Only one stretch of the data below is wanted: the lines starting at the one with "7,8-Diaminononanoate <=> 8-Amino-7-(carboxyamino)nonanoate." and ending at the one with "HCO3- <=> CO2.", both included, given again exactly.

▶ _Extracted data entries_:
*** Block opens ***

# Metabolic pathways - Marinobacter sp. RI1 (part 5 of 5)
KEGG pathway mrx01100
Organism: Marinobacter sp. RI1 (Prokaryotes > Bacteria > other Gammaproteobacteria > Marinobacter)
Only part of this genome's gene assignments is listed here.

[Further reactions]
  CMP <=> Cytidine. CMP + H2O <=> Cytidine + Orthophosphate (R00511, EC 3.1.3.5). Catalysed by 5'/3'-nucleotidase: surE; 5'-nucleotidase / UDP-sugar diphosphatase: nadN.
  CDP <=> CMP. ATP + CMP <=> ADP + CDP (R00512, EC 2.7.4.25). Catalysed by CMP/dCMP kinase: cmk (MspRI1_19900).
  dCTP <=> dUTP. dCTP + H2O <=> dUTP + Ammonia (R02325, EC 3.5.4.13). Catalysed by dCTP deaminase: dcd (MspRI1_19210).
  dUDP <=> dUMP. ATP + dUMP <=> ADP + dUDP (R02098, EC 2.7.4.9). Catalysed by dTMP kinase: tmk.
  Uroporphyrinogen I <=> Coproporphyrinogen I. Uroporphyrinogen I <=> Coproporphyrinogen I + 4 CO2 (R04972, EC 4.1.1.37). Catalysed by uroporphyrinogen decarboxylase: hemE.
  Heme <=> Heme O. Heme + H2O + trans,trans-Farnesyl diphosphate <=> Heme O + Diphosphate (R07411, EC 2.5.1.141). Catalysed by heme o synthase: cyoE (MspRI1_04420).
  Heme O <=> Heme A. Heme O + H2O + 2 Acceptor <=> Heme A + 2 Reduced acceptor (R07412, EC 1.17.99.9). Catalysed by heme a synthase: MspRI1_04430.
  Hydroxyproline <=> L-1-Pyrroline-3-hydroxy-5-carboxylate. Hydroxyproline + NAD+ <=> L-1-Pyrroline-3-hydroxy-5-carboxylate + NADH + H+ (R03291, EC 1.5.1.2). Catalysed by pyrroline-5-carboxylate reductase: proC.
  Hydroxyproline <=> L-1-Pyrroline-3-hydroxy-5-carboxylate. Hydroxyproline + NADP+ <=> L-1-Pyrroline-3-hydroxy-5-carboxylate + NADPH + H+ (R03293, EC 1.5.1.2). Catalysed by pyrroline-5-carboxylate reductase: proC.
  UMP <=> UTP. UTP + H2O <=> UMP + Diphosphate (R00662, EC 3.6.1.9, 3.6.1.-). Catalysed by nucleoside triphosphate diphosphatase: mazG; nucleoside triphosphate pyrophosphatase: yhdE.
  UMP <=> Uridine. UMP + H2O <=> Uridine + Orthophosphate (R00963, EC 3.1.3.5). Catalysed by 5'/3'-nucleotidase: surE; 5'-nucleotidase / UDP-sugar diphosphatase: nadN.
  UMP <=> Uracil. UMP + Diphosphate <=> Uracil + 5-Phospho-alpha-D-ribose 1-diphosphate (R00966, EC 2.4.2.9). Catalysed by uracil phosphoribosyltransferase: upp (MspRI1_27580); pyrimidine operon attenuation protein / uracil phosphoribosyltransferase: pyrR (MspRI1_06530).
  UMP <=> Uracil. UMP + H2O <=> Uracil + D-Ribose 5-phosphate (R12955, EC 3.2.2.10). Catalysed by pyrimidine/purine-5'-nucleotide nucleosidase: ppnN.
  Thiamin diphosphate <=> Thiamin monophosphate. Thiamin diphosphate + H2O <=> Thiamin monophosphate + Orthophosphate (R00615, EC 3.6.1.-). Catalysed by ribosome biogenesis GTPase / thiamine phosphate phosphatase: rsgA.
  Thiamin diphosphate <=> Thiamin triphosphate. Thiamin diphosphate + ADP <=> Thiamin triphosphate + AMP (R11319, EC 2.7.4.3). Catalysed by adenylate kinase: adk.
  Menaquinone <=> Menaquinol. Menaquinone + H+ + NADH <=> Menaquinol + NAD+ (R02964, EC 1.6.5.2). Catalysed by NAD(P)H dehydrogenase (quinone): wrbA_1 (MspRI1_12160), wrbA_2 (MspRI1_18930).
  2-Polyprenyl-6-methoxyphenol <=> 2-Polyprenyl-6-methoxy-1,4-benzoquinone. 2-Polyprenyl-6-methoxyphenol + Oxygen <=> 2-Polyprenyl-6-methoxy-1,4-benzoquinone + H2O (R08773, EC 1.14.13.-). Catalysed by 2-octaprenyl-6-methoxyphenol hydroxylase: ubiH.
  2-Polyprenyl-6-methoxy-1,4-benzoquinone <=> 2-Polyprenyl-3-methyl-6-methoxy-1,4-benzoquinone. 2-Polyprenyl-6-methoxy-1,4-benzoquinone + S-Adenosyl-L-methionine <=> 2-Polyprenyl-3-methyl-6-methoxy-1,4-benzoquinone + S-Adenosyl-L-homocysteine (R08774). Catalysed by demethylmenaquinone methyltransferase / 2-methoxy-6-polyprenyl-1,4-benzoquinol methylase: ubiE.
  2-Polyprenyl-3-methyl-6-methoxy-1,4-benzoquinone <=> 2-Polyprenyl-3-methyl-5-hydroxy-6-methoxy-1,4-benzoquinone. 2-Polyprenyl-3-methyl-6-methoxy-1,4-benzoquinone + Reduced acceptor + Oxygen <=> 2-Polyprenyl-3-methyl-5-hydroxy-6-methoxy-1,4-benzoquinone + Acceptor + H2O (R08775, EC 1.14.13.-). Catalysed by 3-demethoxyubiquinol 3-hydroxylase: ubiF.
  Links Ubiquinol and Ubiquinone. 2 Ubiquinol + Oxygen + 4 H+ <=> 2 Ubiquinone + 2 H2O + 4 H+ (R11325, EC 7.1.1.7). Catalysed by cytochrome bd ubiquinol oxidase subunit II: cydB (MspRI1_22860).
  UDP-N-acetylmuramoyl-L-alanyl-gamma-D-glutamyl-meso-2,6-diaminopimelate <=> UDP-N-acetylmuramoyl-L-alanyl-D-glutamyl-6-carboxy-L-lysyl-D-alanyl-D-alanine. ATP + UDP-N-acetylmuramoyl-L-alanyl-gamma-D-glutamyl-meso-2,6-diaminopimelate + D-Alanyl-D-alanine <=> ADP + Orthophosphate + UDP-N-acetylmuramoyl-L-alanyl-D-glutamyl-6-carboxy-L-lysyl-D-alanyl-D-alanine (R04617, EC 6.3.2.10). Catalysed by UDP-N-acetylmuramoyl-tripeptide--D-alanyl-D-alanine ligase: MspRI1_32550.
  UDP-N-acetylmuramoyl-L-alanyl-D-glutamyl-6-carboxy-L-lysyl-D-alanyl-D-alanine <=> Undecaprenyl-diphospho-N-acetylmuramoyl-L-alanyl-D-glutamyl-meso-2,6-diaminopimeloyl-D-alanyl-D-alanine. UDP-N-acetylmuramoyl-L-alanyl-D-glutamyl-6-carboxy-L-lysyl-D-alanyl-D-alanine + di-trans,poly-cis-Undecaprenyl phosphate <=> UMP + Undecaprenyl-diphospho-N-acetylmuramoyl-L-alanyl-D-glutamyl-meso-2,6-diaminopimeloyl-D-alanyl-D-alanine (R05630, EC 2.7.8.13). Catalysed by phospho-N-acetylmuramoyl-pentapeptide-transferase: mraY (MspRI1_32540).
  Undecaprenyl-diphospho-N-acetylmuramoyl-L-alanyl-D-glutamyl-meso-2,6-diaminopimeloyl-D-alanyl-D-alanine <=> Undecaprenyl-diphospho-N-acetylmuramoyl-(N-acetylglucosamine)-L-alanyl-D-glutamyl-meso-2,6-diaminopimeloyl-D-alanyl-D-alanine. Undecaprenyl-diphospho-N-acetylmuramoyl-L-alanyl-D-glutamyl-meso-2,6-diaminopimeloyl-D-alanyl-D-alanine + UDP-N-acetyl-alpha-D-glucosamine <=> Undecaprenyl-diphospho-N-acetylmuramoyl-(N-acetylglucosamine)-L-alanyl-D-glutamyl-meso-2,6-diaminopimeloyl-D-alanyl-D-alanine + UDP (R05032, EC 2.4.1.227). Catalysed by UDP-N-acetylglucosamine--N-acetylmuramyl-(pentapeptide) pyrophosphoryl-undecaprenol N-acetylglucosamine transferase: murG (MspRI1_32510).
  UDP-glucose <=> D-Glucose 1-phosphate. UDP-glucose + H2O <=> UMP + D-Glucose 1-phosphate (R00287, EC 3.6.1.9). Catalysed by nucleoside triphosphate diphosphatase: mazG.
  (Indol-3-yl)acetamide <=> Indole-3-acetate. (Indol-3-yl)acetamide + H2O <=> Indole-3-acetate + Ammonia (R03096, EC 3.5.1.4). Catalysed by amidase: MspRI1_05370.
  3-Hydroxyanthranilate <=> Cinnavalininate. 2 3-Hydroxyanthranilate + 4 Oxygen <=> Cinnavalininate + 2 Superoxide + 2 Hydrogen peroxide + 2 H+ (R02670, EC 1.11.1.21). Catalysed by catalase-peroxidase: katG.
  Nicotinate D-ribonucleotide <=> Deamino-NAD+. Deamino-NAD+ + H2O <=> AMP + Nicotinate D-ribonucleotide (R03004, EC 3.6.1.22, 3.6.1.9). Catalysed by NAD+ diphosphatase: MspRI1_30610; nucleoside triphosphate diphosphatase: mazG.
  Nicotinate D-ribonucleotide <=> Nicotinate D-ribonucleoside. Nicotinate D-ribonucleotide + H2O <=> Nicotinate D-ribonucleoside + Orthophosphate (R03346, EC 3.1.3.5). Catalysed by 5'/3'-nucleotidase: surE; 5'-nucleotidase / UDP-sugar diphosphatase: nadN.
  NAD+ <=> NADP+. NADPH + NAD+ <=> NADP+ + NADH (R00112, EC 1.6.1.1). Catalysed by NAD(P) transhydrogenase: sthA (MspRI1_27010).
  dGDP <=> dGTP. dGTP + Pyruvate <=> dGDP + Phosphoenolpyruvate (R01858, EC 2.7.1.40). Catalysed by pyruvate kinase: pyk.
  dGDP <=> dGMP. ATP + dGMP <=> ADP + dGDP (R02090, EC 2.7.4.8). Catalysed by guanylate kinase: gmk.
  dCDP <=> dCMP. ATP + dCMP <=> ADP + dCDP (R01665, EC 2.7.4.25). Catalysed by CMP/dCMP kinase: cmk.
  L-Alanine <=> Pyruvate. L-Alanine + NAD+ + H2O <=> Pyruvate + Ammonia + NADH + H+ (R00396, EC 1.4.1.1). Catalysed by alanine dehydrogenase: ald (MspRI1_18390).
  L-Alanine <=> D-Alanine (R00401, EC 5.1.1.1). Catalysed by alanine racemase: alr (MspRI1_31840).
  L-Citrulline <=> L-Arginine. L-Arginine + H2O <=> L-Citrulline + Ammonia (R00552, EC 3.5.3.6). Catalysed by arginine deiminase: arcA (MspRI1_02490).
  4-Guanidinobutanamide <=> 4-Guanidinobutanoate. 4-Guanidinobutanamide + H2O <=> 4-Guanidinobutanoate + Ammonia (R03180, EC 3.5.1.4). Catalysed by amidase: MspRI1_05370.
  Indole <=> L-Tryptophan. L-Serine + Indole <=> L-Tryptophan + H2O (R00674, EC 4.2.1.20). Catalysed by tryptophan synthase alpha chain: trpA; tryptophan synthase beta chain: trpB; tryptophan synthase beta chain: MspRI1_12860.
  Pyridoxal phosphate <=> Pyridoxamine phosphate. Pyridoxamine phosphate + H2O + Oxygen <=> Pyridoxal phosphate + Ammonia + Hydrogen peroxide (R00277, EC 1.4.3.5). Catalysed by pyridoxamine 5'-phosphate oxidase: pdxH.
  O-Phospho-L-serine <=> L-Cysteine. O-Phospho-L-serine + Hydrogen sulfide <=> L-Cysteine + Orthophosphate (R07274, EC 2.5.1.47). Catalysed by cysteine synthase: cysK.
  dTTP <=> dTMP. dTTP + H2O <=> dTMP + Diphosphate (R11323, EC 3.6.1.9, 3.6.1.-). Catalysed by nucleoside triphosphate diphosphatase: mazG; nucleoside triphosphate pyrophosphatase: yhdE.
  dTMP <=> Thymine. dTMP + H2O <=> Thymine + 2-Deoxy-D-ribose 1-phosphate (R12956, EC 3.2.2.10). Catalysed by pyrimidine/purine-5'-nucleotide nucleosidase: ppnN.
  Thymidine <=> dTMP. dTMP + H2O <=> Thymidine + Orthophosphate (R01569, EC 3.1.3.5, 3.1.3.89). Catalysed by 5'/3'-nucleotidase: surE; 5'-deoxynucleotidase: yfbR; 5'-nucleotidase / UDP-sugar diphosphatase: nadN.
  7,8-Diaminononanoate <=> 8-Amino-7-(carboxyamino)nonanoate. 7,8-Diaminononanoate + CO2 <=> 8-Amino-7-(carboxyamino)nonanoate (R12933, EC 6.3.3.3). Catalysed by dethiobiotin synthetase: bioD.
  3-Hydroxypimeloyl-CoA <=> 3-Oxopimeloyl-CoA. 3-Hydroxypimeloyl-CoA + NAD+ <=> 3-Oxopimeloyl-CoA + NADH + H+ (R05305, EC 1.1.1.35). Catalysed by 3-hydroxyacyl-CoA dehydrogenase / enoyl-CoA hydratase / 3-hydroxybutyryl-CoA epimerase / enoyl-CoA isomerase: fadB.
  3-Oxopimeloyl-CoA <=> Glutaryl-CoA. 3-Oxopimeloyl-CoA + CoA <=> Glutaryl-CoA + Acetyl-CoA (R05586, EC 2.3.1.16). Catalysed by acetyl-CoA acyltransferase: fadA.
  Biotin <=> Biotinyl-5'-AMP. ATP + Biotin <=> Diphosphate + Biotinyl-5'-AMP (R01074, EC 6.3.4.15). Catalysed by BirA family transcriptional regulator, biotin operon repressor / biotin---[acetyl-CoA-carboxylase] ligase: birA (MspRI1_34620).
  Biotinyl-5'-AMP <=> Holo-[carboxylase]. Biotinyl-5'-AMP + Apo-[carboxylase] <=> AMP + Holo-[carboxylase] (R05145, EC 6.3.4.15). Catalysed by BirA family transcriptional regulator, biotin operon repressor / biotin---[acetyl-CoA-carboxylase] ligase: birA.
  Urea <=> HCO3-. Urea + 2 H2O <=> HCO3- + 2 Ammonia (R13420, EC 3.5.1.5). Catalysed by urease subunit alpha: ureC (MspRI1_13580).
  HCO3- <=> CO2. HCO3- + H+ <=> CO2 + H2O (R10092, EC 4.2.1.1). Catalysed by carbonic anhydrase: can (MspRI1_27220).
  Maltose <=> D-Glucose. Amylose + n D-Glucose <=> n Maltose (R05196, EC 2.4.1.25). Catalysed by 4-alpha-glucanotransferase: malQ.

*** Block closes ***

▶ _EXERCISE SOLUTION_:
  7,8-Diaminononanoate <=> 8-Amino-7-(carboxyamino)nonanoate. 7,8-Diaminononanoate + CO2 <=> 8-Amino-7-(carboxyamino)nonanoate (R12933, EC 6.3.3.3). Catalysed by dethiobiotin synthetase: bioD.
  3-Hydroxypimeloyl-CoA <=> 3-Oxopimeloyl-CoA. 3-Hydroxypimeloyl-CoA + NAD+ <=> 3-Oxopimeloyl-CoA + NADH + H+ (R05305, EC 1.1.1.35). Catalysed by 3-hydroxyacyl-CoA dehydrogenase / enoyl-CoA hydratase / 3-hydroxybutyryl-CoA epimerase / enoyl-CoA isomerase: fadB.
  3-Oxopimeloyl-CoA <=> Glutaryl-CoA. 3-Oxopimeloyl-CoA + CoA <=> Glutaryl-CoA + Acetyl-CoA (R05586, EC 2.3.1.16). Catalysed by acetyl-CoA acyltransferase: fadA.
  Biotin <=> Biotinyl-5'-AMP. ATP + Biotin <=> Diphosphate + Biotinyl-5'-AMP (R01074, EC 6.3.4.15). Catalysed by BirA family transcriptional regulator, biotin operon repressor / biotin---[acetyl-CoA-carboxylase] ligase: birA (MspRI1_34620).
  Biotinyl-5'-AMP <=> Holo-[carboxylase]. Biotinyl-5'-AMP + Apo-[carboxylase] <=> AMP + Holo-[carboxylase] (R05145, EC 6.3.4.15). Catalysed by BirA family transcriptional regulator, biotin operon repressor / biotin---[acetyl-CoA-carboxylase] ligase: birA.
  Urea <=> HCO3-. Urea + 2 H2O <=> HCO3- + 2 Ammonia (R13420, EC 3.5.1.5). Catalysed by urease subunit alpha: ureC (MspRI1_13580).
  HCO3- <=> CO2. HCO3- + H+ <=> CO2 + H2O (R10092, EC 4.2.1.1). Catalysed by carbonic anhydrase: can (MspRI1_27220).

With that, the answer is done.